Data extracts Block Start

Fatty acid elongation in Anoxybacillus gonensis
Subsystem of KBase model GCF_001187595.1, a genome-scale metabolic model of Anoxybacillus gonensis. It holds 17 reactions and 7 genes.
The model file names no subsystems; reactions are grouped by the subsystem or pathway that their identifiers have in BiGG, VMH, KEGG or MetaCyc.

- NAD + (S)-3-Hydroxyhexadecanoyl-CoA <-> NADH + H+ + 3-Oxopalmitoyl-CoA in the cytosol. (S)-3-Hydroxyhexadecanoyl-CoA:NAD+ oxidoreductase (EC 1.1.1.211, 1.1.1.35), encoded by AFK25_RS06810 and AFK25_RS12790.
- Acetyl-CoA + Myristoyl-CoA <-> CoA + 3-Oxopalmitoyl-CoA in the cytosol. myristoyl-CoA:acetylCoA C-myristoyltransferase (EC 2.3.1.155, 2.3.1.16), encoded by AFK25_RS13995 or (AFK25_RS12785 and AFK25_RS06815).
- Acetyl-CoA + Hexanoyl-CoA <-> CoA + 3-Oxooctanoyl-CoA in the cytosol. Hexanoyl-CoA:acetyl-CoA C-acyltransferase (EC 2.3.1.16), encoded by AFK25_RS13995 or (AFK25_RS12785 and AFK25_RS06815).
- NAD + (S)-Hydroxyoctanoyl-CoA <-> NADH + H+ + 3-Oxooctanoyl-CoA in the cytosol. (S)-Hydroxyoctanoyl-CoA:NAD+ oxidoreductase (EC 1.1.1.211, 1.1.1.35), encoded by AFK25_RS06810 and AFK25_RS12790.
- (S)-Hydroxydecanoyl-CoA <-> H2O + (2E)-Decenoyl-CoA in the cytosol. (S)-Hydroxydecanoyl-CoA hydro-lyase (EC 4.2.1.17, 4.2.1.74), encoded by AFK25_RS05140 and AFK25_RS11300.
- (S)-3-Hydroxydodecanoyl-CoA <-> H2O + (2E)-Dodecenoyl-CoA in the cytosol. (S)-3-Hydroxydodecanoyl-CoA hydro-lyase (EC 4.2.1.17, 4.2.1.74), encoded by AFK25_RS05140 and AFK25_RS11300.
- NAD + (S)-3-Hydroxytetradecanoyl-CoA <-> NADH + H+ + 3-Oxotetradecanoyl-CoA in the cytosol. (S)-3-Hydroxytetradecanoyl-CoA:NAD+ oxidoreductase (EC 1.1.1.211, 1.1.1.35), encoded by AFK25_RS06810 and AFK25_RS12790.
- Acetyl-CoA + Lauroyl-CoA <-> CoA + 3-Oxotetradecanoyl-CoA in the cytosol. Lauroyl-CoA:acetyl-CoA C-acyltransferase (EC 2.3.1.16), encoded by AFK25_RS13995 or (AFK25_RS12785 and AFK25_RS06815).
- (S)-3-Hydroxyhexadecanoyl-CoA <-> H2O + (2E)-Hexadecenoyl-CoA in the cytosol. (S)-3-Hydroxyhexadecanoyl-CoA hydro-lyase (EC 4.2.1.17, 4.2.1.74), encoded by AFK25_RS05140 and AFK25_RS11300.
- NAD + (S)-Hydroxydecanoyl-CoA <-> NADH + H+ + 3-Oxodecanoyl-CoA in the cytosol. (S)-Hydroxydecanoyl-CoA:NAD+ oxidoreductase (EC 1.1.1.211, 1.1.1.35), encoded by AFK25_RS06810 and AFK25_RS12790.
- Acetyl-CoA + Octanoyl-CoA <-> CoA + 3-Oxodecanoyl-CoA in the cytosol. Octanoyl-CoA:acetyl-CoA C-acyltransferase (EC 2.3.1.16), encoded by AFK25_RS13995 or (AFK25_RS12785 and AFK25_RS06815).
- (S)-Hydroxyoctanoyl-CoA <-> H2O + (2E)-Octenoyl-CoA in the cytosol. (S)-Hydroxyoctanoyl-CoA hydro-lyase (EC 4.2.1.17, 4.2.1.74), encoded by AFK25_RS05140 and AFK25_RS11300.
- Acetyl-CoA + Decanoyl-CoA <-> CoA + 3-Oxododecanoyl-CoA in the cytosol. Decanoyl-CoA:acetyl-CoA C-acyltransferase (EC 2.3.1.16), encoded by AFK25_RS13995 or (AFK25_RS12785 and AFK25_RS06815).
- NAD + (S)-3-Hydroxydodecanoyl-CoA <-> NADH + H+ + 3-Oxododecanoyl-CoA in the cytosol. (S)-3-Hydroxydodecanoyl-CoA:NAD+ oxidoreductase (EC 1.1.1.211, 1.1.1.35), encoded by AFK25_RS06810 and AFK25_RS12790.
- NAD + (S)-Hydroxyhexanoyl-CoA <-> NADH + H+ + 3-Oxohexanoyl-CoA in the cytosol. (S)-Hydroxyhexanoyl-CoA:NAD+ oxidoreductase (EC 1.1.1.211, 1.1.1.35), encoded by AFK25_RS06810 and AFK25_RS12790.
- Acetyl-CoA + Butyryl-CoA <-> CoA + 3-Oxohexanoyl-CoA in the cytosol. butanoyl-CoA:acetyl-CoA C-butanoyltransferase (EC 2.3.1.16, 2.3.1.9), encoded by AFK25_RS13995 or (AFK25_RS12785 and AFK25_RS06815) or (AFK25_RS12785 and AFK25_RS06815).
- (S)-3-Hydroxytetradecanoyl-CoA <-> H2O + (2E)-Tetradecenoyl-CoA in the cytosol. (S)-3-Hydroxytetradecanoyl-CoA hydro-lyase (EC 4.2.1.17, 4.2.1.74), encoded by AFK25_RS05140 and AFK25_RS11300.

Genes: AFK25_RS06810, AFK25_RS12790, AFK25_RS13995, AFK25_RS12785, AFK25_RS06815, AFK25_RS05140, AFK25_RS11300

Data extracts Block End

## Your assignment
Pick out the lines above containing the word "Oxotetradecanoyl", then copy them.

## Solution below
- NAD + (S)-3-Hydroxytetradecanoyl-CoA <-> NADH + H+ + 3-Oxotetradecanoyl-CoA in the cytosol. (S)-3-Hydroxytetradecanoyl-CoA:NAD+ oxidoreductase (EC 1.1.1.211, 1.1.1.35), encoded by AFK25_RS06810 and AFK25_RS12790.
- Acetyl-CoA + Lauroyl-CoA <-> CoA + 3-Oxotetradecanoyl-CoA in the cytosol. Lauroyl-CoA:acetyl-CoA C-acyltransferase (EC 2.3.1.16), encoded by AFK25_RS13995 or (AFK25_RS12785 and AFK25_RS06815).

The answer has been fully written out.